Bad? Sure, AI will continue to challenge us with fakes and slop, with ever evil-er social media, and societal challenges as we deal with the increasing and unintended consequences of personal interactions with computers that think.8
Locomotives are fascinating, yet they aren’t the hero of the railroads. It’s what rail connectivity did for the nation. AI models are fascinating, be it OpenAI’s ChatGPT, Google’s Gemini or Anthropic’s Claude, but they aren’t the hero either. In the end, these models will become a footnote like the CPRR’s Jupiter — what will last are the changes they will bring to our lives and to our planet.
Shi Qiang was one of over 12,000 Chinese immigrants that built Tunnel Six. However, their contributions were never recognized. After the great rail buildout, work tapered off. In a now recognizable pattern of protectionism, the US turned against Chinese workers, passing the Chinese Exclusion Act in 1882. Shi could no longer leave the US and hope to return, and he never saw his parents or his sister again.
However, the money he sent back kept them going, and eventually he made his way back to San Francisco where he met and married a merchant’s daughter in a growing Chinatown.
Shi’s great-great-great-granddaughter is now an AI researcher at OpenAI’s San Francisco headquarters. Back on the other side of the world, China is rushing into an AI future with their own aggressive investment cycle, to the tune of $70 billion. While China lags US AI capabilities, they are working hard to close the gap.

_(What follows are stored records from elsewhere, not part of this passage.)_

genome-scale metabolic model for Pseudomonas aeruginosa PAO1 (medeirosfilho1/Integration-paeruginosa): Alginate biosynthesis
Organism: Pseudomonas aeruginosa PAO1
3 reactions and 8 genes.

- 2 GDP-D-mannuronate [cytosol] → 2 GDP [cytosol] + Alginate [periplasm]. Alginate dimmer synthesis/export (cytoplasm to periplasm, irreversible), encoded by alg8 [PA3541] and alg44 [PA3542] and algK [PA3543] and algX [PA3546]. PROTEIN_ASSOCIATION: AlgX and Alg8 and Alg44 and AlgK
PROTEIN_CLASS: null
SOURCE: iMO1056
DGR: null
DGR_ERROR: 2
KEGG: null
METACYC: null
BIGG: null
IMO1056: ALGLi
KEGG_PATHWAY: null
METACYC_PATHWAY: null
MODELSEED_PATHWAY: null
REFERENCES: null
- Alginate → Epimerized Alginate Dimer in the periplasm. Alginate-c5-mannuronan-epimerase (periplasm), encoded by algE [PA3544]. PROTEIN_ASSOCIATION: AlgG
PROTEIN_CLASS: null
SOURCE: iMO1056
DGR: null
DGR_ERROR: 2
KEGG: null
METACYC: null
BIGG: null
IMO1056: ALGNE
KEGG_PATHWAY: null
METACYC_PATHWAY: null
MODELSEED_PATHWAY: null
REFERENCES: null
- Acetyl-ACP [cytosol] + Epimerized Alginate Dimer [periplasm] → ACP [cytosol] + Acetylated Alginate [periplasm]. Alginate dimmer o-acetyltransferase (cytoplasm to periplasm, irreversible), encoded by algI [PA3548] and algJ [PA3549] and algF [PA3550]. PROTEIN_ASSOCIATION: AlgJ and AlgI and AlgF
PROTEIN_CLASS: null
SOURCE: iMO1056
DGR: null
DGR_ERROR: 2
KEGG: null
METACYC: null
BIGG: null
IMO1056: ALGNA
KEGG_PATHWAY: null
METACYC_PATHWAY: null
MODELSEED_PATHWAY: null
REFERENCES: null
Taurine and hypotaurine metabolism
1. ATP:acetate phosphotransferase (rxn00225_c), EC 2.7.2.1, 2.7.2.15
   ATP + Acetate ⇌ ADP + Acetylphosphate  (cytosol)
   Genes: 1221537_._3_._peg_._354
2. acetyl-CoA:phosphate acetyltransferase (rxn00173_c), EC 2.3.1.8
   Phosphate + Acetyl-CoA ⇌ CoA + Acetylphosphate  (cytosol)
   Genes: 1221537_._3_._peg_._704

pyruvate fermentation to opines
1. N-(D-1-carboxyethyl)-beta-alanine:NAD+ oxidoreductase (beta-alanine-forming) (rxn00655_c), EC 1.5.1.26
   H2O + NAD + beta-Alanopine ⇌ NADH + Pyruvate + H+ + beta-Alanine  (cytosol)
   Genes: 1221537_._3_._peg_._21

Phenylalanine metabolism
1. acetaldehyde:NAD+ oxidoreductase (CoA-acetylating) (rxn00171_c), EC 1.2.1.10
   NAD + CoA + Acetaldehyde ⇌ NADH + Acetyl-CoA + H+  (cytosol)
   Genes: 1221537_._3_._peg_._657
2. (S)-3-hydroxyacyl-CoA:NAD+ oxidoreductase (rxn04750_c), EC 1.1.1.157, 1.1.1.35
   NAD + 4 H+ + (3S)-3-Hydroxyadipyl-CoA ⇌ NADH + 3-Oxoadipyl-CoA  (cytosol)
   Genes: 1221537_._3_._peg_._132 or 1221537_._3_._peg_._132

Steroid biosynthesis
1. rxn07312 (rxn07312_c), EC 2.1.1.41
   S-Adenosyl-L-methionine + Cycloartenol ⇌ S-Adenosyl-homocysteine + H+ + 24-Methylenecycloartanol  (cytosol)
   Genes: 1221537_._3_._peg_._20
2. S-Adenosyl-L-methionine:zymosterol C-methyltransferase (rxn03063_c), EC 2.1.1.41
   S-Adenosyl-L-methionine + Zymosterol ⇌ S-Adenosyl-homocysteine + H+ + Fecosterol  (cytosol)
   Genes: 1221537_._3_._peg_._20

Sphingolipid metabolism
1. Sphingomyelin cholinephosphohydrolase (rxn01844_c), EC 3.1.4.12
   H2O + Sphingomyelin ⇌ H+ + Ceramide + Phosphocholine  (cytosol)
   Genes: 1221537_._3_._peg_._866 or 1221537_._3_._peg_._89

fructan biosynthesis
1. sucrose:sucrose 1'-beta-D-fructosyltransferase (rxn00012_c), EC 2.4.1.99
   2 Sucrose ⇌ D-Glucose + 1F-beta-D-Fructosylsucrose  (cytosol)
   Genes: 1221537_._3_._peg_._1220

citrate lyase activation
1. ATP:3'-dephospho-CoA 5-triphosphoribosyltransferase (rxn09320_c), EC 2.4.2.52, 2.7.8.25
   ATP + Dephospho-CoA ⇌ Adenine + 2'-(5''-triphosphoribosyl)-3'-dephospho-CoA  (cytosol)
   Genes: 1221537_._3_._peg_._283

Clavulanic acid biosynthesis
1. rxn03762 (rxn03762_c), EC 2.5.1.66
   L-Arginine + Glyceraldehyde3-phosphate ⇌ Phosphate + H+ + L-N2-(2-Carboxyethyl)arginine  (cytosol)
   Genes: 1221537_._3_._peg_._1122 or 1221537_._3_._peg_._293

Riboflavin metabolism
1. ATP:riboflavin 5'-phosphotransferase (rxn00392_c), EC 2.7.1.26
   ATP + Riboflavin ⇌ ADP + FMN + H+  (cytosol)
   Genes: 1221537_._3_._peg_._1029 and 1221537_._3_._peg_._1029
2. ATP:FMN adenylyltransferase (rxn00122_c), EC 2.7.7.2
   ATP + FMN → PPi + FAD  (cytosol)
   Genes: 1221537_._3_._peg_._1029 and 1221537_._3_._peg_._1029

Carbon fixation in photosynthetic organisms
1. Sedoheptulose 1,7-bisphosphate D-glyceraldehyde-3-phosphate-lyase (rxn01334_c), EC 4.1.2.-, 4.1.2.13
   Sedoheptulose 1,7-bisphosphate ⇌ Glycerone-phosphate + D-Erythrose4-phosphate  (cytosol)
   Genes: 1221537_._3_._peg_._249
2. D-fructose-6-phosphate D-erythrose-4-phosphate-lyase (adding phosphate; acetyl-phosphate-forming) (rxn00548_c), EC 4.1.2.22
   Phosphate + D-fructose-6-phosphate → H2O + Acetylphosphate + D-Erythrose4-phosphate  (cytosol)
   Genes: 1221537_._3_._peg_._103

acetyl-CoA fermentation to butanoate II
1. (S)-3-Hydroxybutanoyl-CoA:NADP+ oxidoreductase (rxn03861_c), EC 1.1.1.157, 1.1.1.36
   NADP + 3-Hydroxybutanoyl-CoA ⇌ NADPH + 2 H+ + Acetoacetyl-CoA  (cytosol)
   Genes: 1221537_._3_._peg_._132

Synthesis and degradation of ketone bodies
1. acetyl-CoA:acetoacetyl-CoA C-acetyltransferase (thioester-hydrolysing, carboxymethyl-forming) (rxn01454_c), EC 2.3.3.10, 4.1.3.5
   H2O + Acetyl-CoA + Acetoacetyl-CoA → CoA + H+ + HMG-CoA  (cytosol)
   Genes: 1221537_._3_._peg_._1072

Ether lipid metabolism
1. rxn07261 (rxn07261_c), EC 2.7.8.1
   CMP + 2 H+ + Plasmenylethanolamine ⇌ CDPethanolamine + 1-Alkenyl-2-acylglycerol  (cytosol)
   Genes: 1221537_._3_._peg_._964
2. CDPethanolamine:1-alkyl-2-acylglycerol ethanolaminephosphotransferase (rxn07100_c), EC 2.7.8.1
   CDPethanolamine + 1-Alkyl-2-acylglycerol ⇌ CMP + 2 H+ + 1-Alkyl-2-acylglycerophosphoethanolamine  (cytosol)
   Genes: 1221537_._3_._peg_._964

succinoglycan biosynthesis
1. UDP galactose:undecaprenyl-phosphate galactose phosphotransferase (rxn01119_c), EC 2.7.8.6
   UDP-galactose + Undecaprenylphosphate ⇌ UMP + alpha-D-Galactosyl-diphosphoundecaprenol  (cytosol)
   Genes: 1221537_._3_._peg_._767

Polycyclic aromatic hydrocarbon degradation
1. rxn03921 (rxn03921_c), EC 1.2.1.-
   H2O + NAD + 1-Hydroxy-2-naphthaldehyde ⇌ NADH + 2 H+ + 1-Hydroxy-2-naphthoate  (cytosol)
   Genes: 1221537_._3_._peg_._600
2. 2-formylbenzoate:NAD+ oxidoreductase (rxn03915_c), EC 1.2.1.78
   H2O + NAD + o-Formylbenzoic acid ⇌ NADH + 2 H+ + Phthalate  (cytosol)
   Genes: 1221537_._3_._peg_._600

Lysine degradation
1. 6-Amino-2-oxohexanoate cyclation (rxn02916_c)
   2-Oxo-6-aminocaproate → H2O + H+ + delta1-Piperideine-2-carboxylate  (cytosol)
2. N2-(D-1-carboxylethyl)-L-lysine:NADP+ oxidoreductase (L-lysine-forming) (rxn00314_c), EC 1.5.1.16
   H2O + NADP + Lysopine ⇌ NADPH + Pyruvate + L-Lysine + H+  (cytosol)
   Genes: 1221537_._3_._peg_._370

Chloroalkane and chloroalkene degradation
1. trans-3-Chloro-2-propene-1-ol:NAD+ oxidoreductase (rxn14054_c), EC 1.1.1.1
   NAD + trans-3-Chloro-2-propene-1-ol ⇌ NADH + H+ + 3-Chloroallyl aldehyde  (cytosol)
   Genes: 1221537_._3_._peg_._41 or 1221537_._3_._peg_._657 or 1221537_._3_._peg_._658
2. cis-3-Chloro-2-propene-1-ol:NAD+ oxidoreductase (rxn14089_c), EC 1.1.1.1
   NAD + cis-3-Chloro-2-propene-1-ol ⇌ NADH + H+ + cis-3-Chloroallyl aldehyde  (cytosol)
   Genes: 1221537_._3_._peg_._41 or 1221537_._3_._peg_._657 or 1221537_._3_._peg_._658
SRR9275274.asm1 (Gibbons-Lab/2021_microbiome_course_data): Lipid Metabolism
Organism: an organism or community that the file does not name
8 reactions and 5 genes.
The model file names no subsystems; reactions are grouped by the subsystem or pathway that their identifiers have in BiGG, VMH, KEGG or MetaCyc.

1. Alkaline phosphatase
   Dihydroxyacetone phosphate + H2O => Dihydroxyacetone + Phosphate  (cytosol)
   Genes: k141_19_6

2. Glycerate kinase
   ATP + (R)-Glycerate => 3-Phospho-D-glycerate + ADP + H+  (cytosol)
   Genes: k141_39_54

3. Glycerophosphodiester phosphodiesterase (Glycerophosphocholine)
   Sn-Glycero-3-phosphocholine + H2O => Choline + Glycerol 3-phosphate + H+  (extracellular space)
   Genes: k141_90_50

4. Glycerophosphodiester phosphodiesterase (Glycerophosphoethanolamine)
   Glycerophosphoglycerol + H2O => Glycerol 3-phosphate + Glycerol + H+  (extracellular space)
   Genes: k141_90_50

5. Glycerophosphodiester phosphodiesterase (Glycerophosphoserine)
   Glycerophosphoserine + H2O => Glycerol 3-phosphate + H+ + L-Serine  (extracellular space)
   Genes: k141_90_50

6. Glycerophosphodiester phosphodiesterase (Glycerophosphoglycerol)
   Glycerophosphoglycerol [extracellular space] + H2O [cytosol] => Glycerol 3-phosphate [cytosol] + Glycerol [cytosol] + H+ [cytosol]
   Genes: k141_90_50

7. Glycerol kinase (reversible)
   ATP + Glycerol => ADP + Glycerol 3-phosphate + H+  (cytosol)
   Genes: k141_19_62

8. NAD diphosphatase, peroxisomal
   H2O + Nicotinamide adenine dinucleotide <=> AMP + NMN + 2 H+  (cytosol)
   Genes: k141_23_32
Acarbose and validamycin biosynthesis - Pseudomonas aeruginosa RP73
KEGG pathway prp00525
Organism: Pseudomonas aeruginosa RP73 (Prokaryotes > Bacteria > other Gammaproteobacteria > Pseudomonas)
Class: Metabolism > Biosynthesis of other secondary metabolites

Reactions:
* D-Glucose 1-phosphate => dTDP-glucose. dTTP + D-Glucose 1-phosphate <=> Diphosphate + dTDP-glucose (R02328, EC 2.7.7.24). Catalysed by glucose-1-phosphate thymidylyltransferase: M062_27230.
* dTDP-glucose => dTDP-4-oxo-6-deoxy-D-glucose. dTDP-glucose <=> dTDP-4-oxo-6-deoxy-D-glucose + H2O (R06513, EC 4.2.1.46). Catalysed by dTDP-glucose 4,6-dehydratase: M062_27220.
flavonol biosynthesis in an organism or community that the file does not name
Subsystem of Soybean_GSMM (LucianaMartins26/DielModels), a genome-scale metabolic model of an organism or community that the file does not name. It holds 6 reactions and 6 genes.
The model file names no subsystems; reactions are grouped by the subsystem or pathway that their identifiers have in BiGG, VMH, KEGG or MetaCyc.

reaction | equation | compartment | EC | gene rule | PMID
(+)-dihydrokaempferol 3'-hydroxylase | (+)-dihydrokaempferol + NADPH + oxygen → (+)-taxifolin + NADP+ + H2O | cytosol | - | GN7V-50174 or GN7V-57868 or GN7V-51625 | -
(+)-taxifolin 5'-hydroxylase | (+)-taxifolin + NADPH + oxygen + H+ → dihydromyricetin + NADP+ + H2O | cytosol | - | - | -
dihydroflavonol,2-oxoglutarate:oxygen oxidoreductase | 2-oxoglutarate + dihydromyricetin + oxygen → CO2 + myricetin + succinate + H2O | cytosol | - | - | -
dihydroflavonol,2-oxoglutarate:oxygen oxidoreductase | 2-oxoglutarate + (+)-taxifolin + oxygen → CO2 + quercetin + succinate + H2O | cytosol | - | GN7V-40976 | -
dihydroflavonol,2-oxoglutarate:oxygen oxidoreductase | 2-oxoglutarate + (+)-dihydrokaempferol + oxygen → CO2 + kaempferol + H+ + succinate + H2O | cytosol | - | GN7V-40976 or GN7V-59031 or GN7V-58966 | -
(+)-dihydrokaempferol 3',5'-hydroxylase | (+)-dihydrokaempferol + 2 NADPH + 2 oxygen + H+ → dihydromyricetin + 2 NADP+ + 2 H2O | cytosol | - | - | -

Genes: GN7V-50174, GN7V-57868, GN7V-51625, GN7V-40976, GN7V-59031, GN7V-58966
AGORA2 Actinobacillus pleuropneumoniae L20: Thiamine metabolism
Organism: Actinobacillus pleuropneumoniae L20
10 reactions and 12 genes.

- Adenylyl-[ThiS protein] + S-sulfanylcysteine-[IscS protein] + NADPH <-> AMP + HS-[IscS protein] + NADP+ + Thiocarboxy-[ThiS protein] in the cytosol. tRNA uracil 4-sulfurtransferase, encoded by 416269.6.1122_15.peg.
- 1-deoxy-D-xylulose 5-phosphate + Iminoglycine + Thiocarboxy-[ThiS protein] <-> 2-[(2R,5Z)-2-Carboxy-4-methylthiazol-5(2H)-ylidene]ethyl phosphate + 2 H2O + H+ + [ThiS protein] in the cytosol. Thiazole synthase, encoded by 416269.6.562.peg or 416269.6.563.peg.
- ATP + L-cysteine + 1-deoxy-D-xylulose 5-phosphate + L-tyrosine -> 4-Hydroxy-benzyl alcohol + 4-Methyl-5-(2-phosphoethyl)-thiazole + L-alanine + AMP + CO2 + H2O + H+ + Diphosphate in the cytosol. thiazole phosphate synthesis, encoded by 416269.5.peg.512 or 416269.5.peg.513. MetaNetX MNXR69971.
- 2-Methyl-4-amino-5-hydroxymethylpyrimidine diphosphate + 4-Methyl-5-(2-phosphoethyl)-thiazole + H+ -> Diphosphate + Thiamin monophosphate in the cytosol. thiamine-phosphate diphosphorylase (EC 2.5.1.3), encoded by 416269.5.peg.519. MetaNetX MNXR55960.
- ATP + Thiamin monophosphate -> ADP + Thiamine diphosphate in the cytosol. thiamine-phosphate kinase (EC 2.7.4.16), encoded by g.1403.peg.1474.
- 2-Methyl-4-amino-5-hydroxymethylpyrimidine diphosphate + 4-Methyl-5-[2-(phosphonooxy)ethyl]-1,3-thiazole-2-carboxylate + 2 H+ <-> CO2 + Diphosphate + Thiamin monophosphate in the cytosol. Thiamine-phosphate diphosphorylase, encoded by 416269.6.569_5.peg.
- ATP + Thiamin -> AMP + H+ + Thiamine diphosphate in the cytosol. Thiamin Pyrophosphokinase (Ec 2.7.6.2), no gene assigned. KEGG R00619; MetaNetX MNXR104886.
- H2O + Thiamin -> 4-Amino-5-hydroxymethyl-2-methylpyrimidine + 4-Methyl-5-(2-hydroxyethyl)-thiazole + H+ in the cytosol. thiaminase (EC 3.5.99.2), encoded by ((g.1403.peg.1965)) or ((g.1403.peg.325)). MetaNetX MNXR5106.
- 4-Amino-5-hydroxymethyl-2-methylpyrimidine + ATP -> 4-Amino-2-methyl-5-phosphomethylpyrimidine + ADP + H+ in the cytosol. hydroxymethylpyrimidine kinase (ATP) (EC 2.7.1.49), encoded by 416269.5.peg.518. MetaNetX MNXR2985.
- 4-Amino-2-methyl-5-phosphomethylpyrimidine + ATP -> 2-Methyl-4-amino-5-hydroxymethylpyrimidine diphosphate + ADP in the cytosol. phosphomethylpyrimidine kinase (EC 2.7.4.7), encoded by 416269.6.568_18.peg. MetaNetX MNXR69768.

This time, they will undoubtedly be in the picture.
While Tunnel Six now sits abandoned, train spotting on the summit is still a blast — especially in the dead of winter when the snow plow train blows over the summit.
Current score: Google research invented the Transformer in 2017 - the seminal breakthrough that enabled Large Language Models. But they sat on it, afraid to disrupt the money printing machine that is search. Just earlier this week they released their latest model, Gemini 3 and just like that they’re back in the game. Meta is on its heels the most of these three as they inject AI into their social feeds in the most embarrassing ways thrashing about, looking for a hit. Apple I wrote a bit on recently and I expect the new Siri to be pretty good and they are on their way. New devices TBD (rumors are Tim Cook will retire as CEO next year…).
Microsoft just made up a new word for this site: AI Super Factory. Inside Microsoft’s new AI Super Factory
In a nod to how creative the quest for capacity is getting, in Am I Hot or Not, I wrote about Relativity Space and CEO Eric Schmidt’s aspiration of building datacenters in space. While it was a ridiculous reach just three months ago, last week Google went public with their plans to launch a space datacenter: Project Suncatcher Moonshot.
While building a Chip Fab is more complicated than building a datacenter, they are adjacent. For more check, out Chip Wars I wrote on this last year.
If you want to see more of what all goes into building one of these, including a drone flyover of the whole site, check out this article and watch the video: Stargate: A Citrini Field Trip
I recently read Harlan Ellison’s I Have No Mouth, and I Must Scream. AM is one pissed off machine; let’s hope it doesn’t get that bad.